# Metabolic pathways - Bacillus thuringiensis HD1011 (part 3 of 8)
KEGG pathway btw01100
Organism: Bacillus thuringiensis HD1011 (Prokaryotes > Bacteria > Bacilli > Bacillus)

[Methylcitrate cycle (module M00982, complete in this genome)]
(8) (S)-Malate <=> Oxaloacetate. Reaction R00342 (mdh), as in step 10 of module M00009. Alternatively: Reaction R00361 (mqo), as in step 10 of module M00009.

[Shikimate pathway, phosphoenolpyruvate + erythrose-4P => chorismate (module M00022, complete in this genome)]
(1) Phosphoenolpyruvate + D-Erythrose 4-phosphate <=> 2-Dehydro-3-deoxy-D-arabino-heptonate 7-phosphate. Phosphoenolpyruvate + D-Erythrose 4-phosphate + H2O <=> 2-Dehydro-3-deoxy-D-arabino-heptonate 7-phosphate + Orthophosphate (R01826, EC 2.5.1.54). Catalysed by 3-deoxy-7-phosphoheptulonate synthase / chorismate mutase: aroA (BF38_4112), aroA (BF38_5599).
(2) 2-Dehydro-3-deoxy-D-arabino-heptonate 7-phosphate <=> 3-Dehydroquinate. 2-Dehydro-3-deoxy-D-arabino-heptonate 7-phosphate <=> 3-Dehydroquinate + Orthophosphate (R03083, EC 4.2.3.4). Catalysed by 3-dehydroquinate synthase: aroB (BF38_2736).
(3) 3-Dehydroquinate <=> 3-Dehydroshikimate. 3-Dehydroquinate <=> 3-Dehydroshikimate + H2O (R03084, EC 4.2.1.10). Catalysed by 3-dehydroquinate dehydratase II: aroQ (BF38_5368).
(4) 3-Dehydroshikimate <=> Shikimate. Shikimate + NADP+ <=> 3-Dehydroshikimate + NADPH + H+ (R02413, EC 1.1.1.25). Catalysed by shikimate dehydrogenase: aroE (BF38_90).
(5) Shikimate <=> Shikimate 3-phosphate. ATP + Shikimate <=> ADP + Shikimate 3-phosphate (R02412, EC 2.7.1.71). Catalysed by shikimate kinase: BF38_5401.
(6) Shikimate 3-phosphate <=> 5-O-(1-Carboxyvinyl)-3-phosphoshikimate. Phosphoenolpyruvate + Shikimate 3-phosphate <=> Orthophosphate + 5-O-(1-Carboxyvinyl)-3-phosphoshikimate (R03460, EC 2.5.1.19). Catalysed by 3-phosphoshikimate 1-carboxyvinyltransferase: aroA (BF38_4108).
(7) 5-O-(1-Carboxyvinyl)-3-phosphoshikimate <=> Chorismate. 5-O-(1-Carboxyvinyl)-3-phosphoshikimate <=> Chorismate + Orthophosphate (R01714, EC 4.2.3.5). Catalysed by chorismate synthase: aroC (BF38_2735), aroC (BF38_4111).

[UDP-MurNAc biosynthesis, Fru-6P => UDP-MurNAc (module M00995, complete in this genome)]
(1) D-Fructose 6-phosphate <=> D-Glucosamine 6-phosphate. L-Glutamine + D-Fructose 6-phosphate <=> L-Glutamate + D-Glucosamine 6-phosphate (R00768, EC 2.6.1.16). Catalysed by glutamine---fructose-6-phosphate transaminase (isomerizing): glmS (BF38_1408).
(2) D-Glucosamine 6-phosphate <=> alpha-D-Glucosamine 1-phosphate. alpha-D-Glucosamine 1-phosphate <=> D-Glucosamine 6-phosphate (R02060, EC 5.4.2.10). Catalysed by phosphoglucosamine mutase: glmM (BF38_1407).
(3) alpha-D-Glucosamine 1-phosphate <=> N-Acetyl-alpha-D-glucosamine 1-phosphate. Acetyl-CoA + alpha-D-Glucosamine 1-phosphate <=> CoA + N-Acetyl-alpha-D-glucosamine 1-phosphate (R05332, EC 2.3.1.157). Catalysed by bifunctional UDP-N-acetylglucosamine pyrophosphorylase / glucosamine-1-phosphate N-acetyltransferase: glmU (BF38_1268).
(4) N-Acetyl-alpha-D-glucosamine 1-phosphate <=> UDP-N-acetyl-alpha-D-glucosamine. UTP + N-Acetyl-alpha-D-glucosamine 1-phosphate <=> Diphosphate + UDP-N-acetyl-alpha-D-glucosamine (R00416, EC 2.7.7.23). Catalysed by bifunctional UDP-N-acetylglucosamine pyrophosphorylase / glucosamine-1-phosphate N-acetyltransferase: glmU.
(5) UDP-N-acetyl-alpha-D-glucosamine <=> UDP-N-acetyl-3-(1-carboxyvinyl)-D-glucosamine. Phosphoenolpyruvate + UDP-N-acetyl-alpha-D-glucosamine <=> UDP-N-acetyl-3-(1-carboxyvinyl)-D-glucosamine + Orthophosphate (R00660, EC 2.5.1.7). Catalysed by UDP-N-acetylglucosamine 1-carboxyvinyltransferase: murA (BF38_1014), murA (BF38_1061).
(6) UDP-N-acetyl-3-(1-carboxyvinyl)-D-glucosamine <=> UDP-N-acetylmuramate. UDP-N-acetylmuramate + NAD+ <=> UDP-N-acetyl-3-(1-carboxyvinyl)-D-glucosamine + NADH + H+ (R03191, EC 1.3.1.98). Catalysed by UDP-N-acetylmuramate dehydrogenase: murB (BF38_5079), murB (BF38_828). Alternatively: UDP-N-acetylmuramate + NADP+ <=> UDP-N-acetyl-3-(1-carboxyvinyl)-D-glucosamine + NADPH + H+ (R03192, EC 1.3.1.98). Catalysed by UDP-N-acetylmuramate dehydrogenase: murB.

[Tryptophan biosynthesis, chorismate => tryptophan (module M00023, complete in this genome)]
(1) Chorismate <=> Anthranilate. Chorismate + Ammonia <=> Anthranilate + Pyruvate + H2O (R00985, EC 4.1.3.27). Catalysed by anthranilate synthase component I: trpE (BF38_2464); anthranilate synthase component II: BF38_2465. Alternatively: Chorismate + L-Glutamine <=> Anthranilate + Pyruvate + L-Glutamate (R00986, EC 4.1.3.27). Catalysed by anthranilate synthase component I: trpE; anthranilate synthase component II: BF38_2465.
(2) Anthranilate <=> N-(5-Phospho-D-ribosyl)anthranilate. N-(5-Phospho-D-ribosyl)anthranilate + Diphosphate <=> Anthranilate + 5-Phospho-alpha-D-ribose 1-diphosphate (R01073, EC 2.4.2.18). Catalysed by anthranilate phosphoribosyltransferase: trpD (BF38_2466).
(3) N-(5-Phospho-D-ribosyl)anthranilate <=> 1-(2-Carboxyphenylamino)-1-deoxy-D-ribulose 5-phosphate (R03509, EC 5.3.1.24). Catalysed by phosphoribosylanthranilate isomerase: trpF (BF38_2468).
(4) 1-(2-Carboxyphenylamino)-1-deoxy-D-ribulose 5-phosphate <=> Indoleglycerol phosphate. 1-(2-Carboxyphenylamino)-1-deoxy-D-ribulose 5-phosphate <=> Indoleglycerol phosphate + CO2 + H2O (R03508, EC 4.1.1.48). Catalysed by indole-3-glycerol phosphate synthase: BF38_2467.
(5) Indoleglycerol phosphate <=> L-Tryptophan. L-Serine + Indoleglycerol phosphate <=> L-Tryptophan + D-Glyceraldehyde 3-phosphate + H2O (R02722, EC 4.2.1.20). Catalysed by tryptophan synthase alpha chain: trpA (BF38_2470); tryptophan synthase beta chain: trpB (BF38_2469).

-----

-- Task details --
The answer is the run of lines above from the line containing "(2) Anthranilate <=>" through the line containing "(3) N-(5-Phospho-D-ribosyl)anthranilate <=>", copied exactly and alone.

-- Reply --
(2) Anthranilate <=> N-(5-Phospho-D-ribosyl)anthranilate. N-(5-Phospho-D-ribosyl)anthranilate + Diphosphate <=> Anthranilate + 5-Phospho-alpha-D-ribose 1-diphosphate (R01073, EC 2.4.2.18). Catalysed by anthranilate phosphoribosyltransferase: trpD (BF38_2466).
(3) N-(5-Phospho-D-ribosyl)anthranilate <=> 1-(2-Carboxyphenylamino)-1-deoxy-D-ribulose 5-phosphate (R03509, EC 5.3.1.24). Catalysed by phosphoribosylanthranilate isomerase: trpF (BF38_2468).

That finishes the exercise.